While the City Council met Tuesday morning, the leaders of five Oakland-area chambers of commerce held a press conference decrying the increase of violence, and calling for increased police staffing to address the problem.

“We feel that no one is safe, and no place is safe,” said Carl Chan, president of the Oakland Chinatown Chamber of Commerce. “Anyone can become a victim of crime, and that is not acceptable.”

Research is mixed on whether boosting police numbers reduces crime or how that strategy compares with violence-prevention measures.

Thao has also pointed to the requirements of the Measure Z parcel tax that voters approved in 2014 to pay for police and violence-prevention programs that provides that the city must staff at least 678 officers. If the number falls below that, the city cannot collect the tax, although there is a grace period to allow it to take steps to hire more officers and the council can legislate for an exemption.
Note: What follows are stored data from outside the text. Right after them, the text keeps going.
Pathway: Lysine biosynthesis - Oceanithermus profundus
KEGG pathway opr00300
Organism: Oceanithermus profundus (Prokaryotes > Bacteria > Deinococcota > Oceanithermus)
Class: Metabolism > Amino acid metabolism

## Lysine biosynthesis, mediated by LysW, 2-aminoadipate => lysine (module M00031, complete in this genome)
Step 1: L-2-Aminoadipate => LysW-gamma-L-alpha-aminoadipate. L-2-Aminoadipate + alpha-Aminoadipate carrier protein LysW + ATP <=> LysW-gamma-L-alpha-aminoadipate + ADP + Orthophosphate (R09775, EC 6.3.2.43). Catalysed by [lysine-biosynthesis-protein LysW]---L-2-aminoadipate ligase: Ocepr_1784.
Step 2: LysW-gamma-L-alpha-aminoadipate => LysW-gamma-L-alpha-aminoadipyl 6-phosphate. LysW-gamma-L-alpha-aminoadipate + ATP <=> LysW-gamma-L-alpha-aminoadipyl 6-phosphate + ADP (R09776, EC 2.7.2.17). Catalysed by [amino group carrier protein]-L-2-aminoadipate/L-glutamate 6-kinase: N2-acetyl-L-aminoadipate kinase (Ocepr_1796).
Step 3: LysW-gamma-L-alpha-aminoadipyl 6-phosphate => LysW-gamma-L-alpha-aminoadipate 6-semialdehyde. LysW-gamma-L-alpha-aminoadipyl 6-phosphate + NADPH + H+ <=> LysW-gamma-L-alpha-aminoadipate 6-semialdehyde + NADP+ + Orthophosphate (R09777, EC 1.2.1.103). Catalysed by [amino group carrier protein]-6-phospho-L-2-aminoadipate/5-phospho-L-glutamate reductase: Ocepr_1788.
Step 4: LysW-gamma-L-alpha-aminoadipate 6-semialdehyde => LysW-gamma-L-lysine. LysW-gamma-L-alpha-aminoadipate 6-semialdehyde + L-Glutamate <=> LysW-gamma-L-lysine + 2-Oxoglutarate (R09778, EC 2.6.1.118). Catalysed by [amino-group carrier protein]-gamma-(L-lysyl/L-ornithyl)-L-glutamate aminotransferase: Ocepr_1797.
Step 5: LysW-gamma-L-lysine => L-Lysine. LysW-gamma-L-lysine + H2O <=> L-Lysine + alpha-Aminoadipate carrier protein LysW (R09779, EC 3.5.1.130). Catalysed by [amino group carrier protein]-lysine/ornithine hydrolase: acetylornithine deacetylase (Ocepr_1798).

## Lysine biosynthesis, 2-oxoglutarate => 2-oxoadipate (module M00433, complete in this genome)
Step 1: 2-Oxoglutarate + Acetyl-CoA => (R)-2-Hydroxybutane-1,2,4-tricarboxylate. Acetyl-CoA + H2O + 2-Oxoglutarate <=> (R)-2-Hydroxybutane-1,2,4-tricarboxylate + CoA (R00271, EC 2.3.3.14). Catalysed by homocitrate synthase: Ocepr_1779.
Step 2: (R)-2-Hydroxybutane-1,2,4-tricarboxylate <=> (Z)-But-1-ene-1,2,4-tricarboxylate. (R)-2-Hydroxybutane-1,2,4-tricarboxylate <=> (Z)-But-1-ene-1,2,4-tricarboxylate + H2O (R03444, EC 4.2.1.114). Catalysed by methanogen homoaconitase large subunit: Ocepr_1780; methanogen homoaconitase small subunit: Ocepr_1781.
Step 3: (Z)-But-1-ene-1,2,4-tricarboxylate <=> Homoisocitrate. Homoisocitrate <=> (Z)-But-1-ene-1,2,4-tricarboxylate + H2O (R04371, EC 4.2.1.114). Catalysed by methanogen homoaconitase large subunit: Ocepr_1780; methanogen homoaconitase small subunit: Ocepr_1781.
- Alternative to steps 2-3: (R)-2-Hydroxybutane-1,2,4-tricarboxylate <=> Homoisocitrate (R09720, EC 4.2.1.114). Catalysed by methanogen homoaconitase large subunit: Ocepr_1780; methanogen homoaconitase small subunit: Ocepr_1781.
Step 4: Homoisocitrate <=> 2-Oxoadipate. Homoisocitrate + NAD+ <=> 2-Oxoadipate + CO2 + NADH + H+ (R01934, EC 1.1.1.87). Catalysed by homoisocitrate dehydrogenase: Ocepr_1387.

## Lysine biosynthesis, succinyl-DAP pathway, aspartate => lysine (module M00016, partly present)
Step 1: L-Aspartate => 4-Phospho-L-aspartate. ATP + L-Aspartate <=> ADP + 4-Phospho-L-aspartate (R00480, EC 2.7.2.4). Catalysed by aspartate kinase: Ocepr_1316.
Step 2: 4-Phospho-L-aspartate => L-Aspartate 4-semialdehyde. L-Aspartate 4-semialdehyde + Orthophosphate + NADP+ <=> 4-Phospho-L-aspartate + NADPH + H+ (R02291, EC 1.2.1.11). Catalysed by aspartate-semialdehyde dehydrogenase: Ocepr_1018.
Step 3: L-Aspartate 4-semialdehyde => (2S,4S)-4-Hydroxy-2,3,4,5-tetrahydrodipicolinate. Reaction R10147. No gene of this genome is placed on this step.
Step 4: (2S,4S)-4-Hydroxy-2,3,4,5-tetrahydrodipicolinate => 2,3,4,5-Tetrahydrodipicolinate. 2,3,4,5-Tetrahydrodipicolinate + NAD+ + H2O <=> (2S,4S)-4-Hydroxy-2,3,4,5-tetrahydrodipicolinate + NADH + H+ (R04198, EC 1.17.1.8). Catalysed by 4-hydroxy-tetrahydrodipicolinate reductase: Ocepr_2342. Alternatively: 2,3,4,5-Tetrahydrodipicolinate + NADP+ + H2O <=> (2S,4S)-4-Hydroxy-2,3,4,5-tetrahydrodipicolinate + NADPH + H+ (R04199, EC 1.17.1.8). Catalysed by 4-hydroxy-tetrahydrodipicolinate reductase: Ocepr_2342.
Step 5: 2,3,4,5-Tetrahydrodipicolinate => N-Succinyl-2-L-amino-6-oxoheptanedioate. Reaction R04365. No gene of this genome is placed on this step.
Step 6: N-Succinyl-2-L-amino-6-oxoheptanedioate <=> N-Succinyl-LL-2,6-diaminoheptanedioate. Reaction R04475. No gene of this genome is placed on this step.
Step 7: N-Succinyl-LL-2,6-diaminoheptanedioate => LL-2,6-Diaminoheptanedioate. N-Succinyl-LL-2,6-diaminoheptanedioate + H2O <=> Succinate + LL-2,6-Diaminoheptanedioate (R02734, EC 3.5.1.18). Catalysed by succinyl-diaminopimelate desuccinylase: Ocepr_0515.
Step 8: LL-2,6-Diaminoheptanedioate <=> meso-2,6-Diaminoheptanedioate. Reaction R02735. No gene of this genome is placed on this step.
Step 9: meso-2,6-Diaminoheptanedioate => L-Lysine. meso-2,6-Diaminoheptanedioate <=> L-Lysine + CO2 (R00451, EC 4.1.1.20). Catalysed by diaminopimelate decarboxylase: Ocepr_2076.

## Further reactions
- 2-Oxoadipate <=> L-2-Aminoadipate. L-2-Aminoadipate + 2-Oxoglutarate <=> 2-Oxoadipate + L-Glutamate (R01939, EC 2.6.1.39). Catalysed by 2-aminoadipate transaminase: Ocepr_1477.
- meso-2,6-Diaminoheptanedioate => UDP-N-acetylmuramoyl-L-alanyl-gamma-D-glutamyl-meso-2,6-diaminopimelate. ATP + UDP-N-acetylmuramoyl-L-alanyl-D-glutamate + meso-2,6-Diaminoheptanedioate <=> ADP + Orthophosphate + UDP-N-acetylmuramoyl-L-alanyl-gamma-D-glutamyl-meso-2,6-diaminopimelate (R02788, EC 6.3.2.13). Catalysed by UDP-N-acetylmuramoyl-L-alanyl-D-glutamate--2,6-diaminopimelate ligase: Ocepr_1559.
- UDP-N-acetylmuramoyl-L-alanyl-gamma-D-glutamyl-meso-2,6-diaminopimelate => UDP-N-acetylmuramoyl-L-alanyl-D-glutamyl-6-carboxy-L-lysyl-D-alanyl-D-alanine. ATP + UDP-N-acetylmuramoyl-L-alanyl-gamma-D-glutamyl-meso-2,6-diaminopimelate + D-Alanyl-D-alanine <=> ADP + Orthophosphate + UDP-N-acetylmuramoyl-L-alanyl-D-glutamyl-6-carboxy-L-lysyl-D-alanyl-D-alanine (R04617, EC 6.3.2.10). Catalysed by UDP-N-acetylmuramoyl-tripeptide--D-alanyl-D-alanine ligase: Ocepr_1268.
- L-Homoserine <=> L-Aspartate 4-semialdehyde. L-Homoserine + NAD+ <=> L-Aspartate 4-semialdehyde + NADH + H+ (R01773, EC 1.1.1.3). Catalysed by homoserine dehydrogenase: Ocepr_1317.
- L-Homoserine <=> L-Aspartate 4-semialdehyde. L-Homoserine + NADP+ <=> L-Aspartate 4-semialdehyde + NADPH + H+ (R01775, EC 1.1.1.3). Catalysed by homoserine dehydrogenase: Ocepr_1317.

## Other genes on the map
- Ocepr_1783: lysine biosynthesis protein LysW [K05826]

## Modules complete in this genome
- Lysine biosynthesis, mediated by LysW, 2-aminoadipate => lysine (M00031)
- Lysine biosynthesis, 2-oxoglutarate => 2-oxoadipate (M00433)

“While I believe that the solution to violent crime is deeper investments in our communities and in non-police interrupters, we must have adequate staffing in our police department to ensure we can remain Measure Z compliant and increase our abysmal clearance rate,” Thao said.

The city administration estimates the two academies will graduate 30 officers each, although even reaching that number of recruits has been a struggle in the past. The police department’s leaders have said they’re working to reach more people in their recruiting efforts by beefing up their outreach to local colleges, among other things.

Combined with an estimated monthly attrition of about eight officers per month leaving, the city administration figures that there will be about 734 sworn officers by the end of the two year budget cycle in summer 2023.

The total cost for the academies and hiring efforts over the two-year budget cycle is estimated to be about $11 million, city memos state. According city administrator Ed Reiskin, the city will get those funds from savings within the police department from past academy classes being smaller than planned, as well as salary savings from positions across the city not being filled as quickly as expected. It will also use a fund balance in the city’s equipment fund to pay for things like vehicles that are budgeted in the general fund, freeing up general funds to go toward the police hiring.

At the Dec. 21 council meeting, the City Council will consider additional recommendations from Councilmember Loren Taylor, including a recommendation to prioritize hiring for investigations officers, as well as increase non-sworn positions on that team to assist with solving violent crimes. He is also calling for beefing up the staffing for Ceasefire, a program that involves a partnership between the police department and community leaders to intervene in situations where gun violence may escalate.

And Council President Nikki Fortunato Bas called for the city administrator to report to the council in January about the progress on certain policy directives passed earlier this year by the City Council, including conducting an analysis on the police department’s calls to service and an independent audit of the police department, both of which would help inform how the department uses its resources.

Staff writer Jakob Rodgers contributed reporting.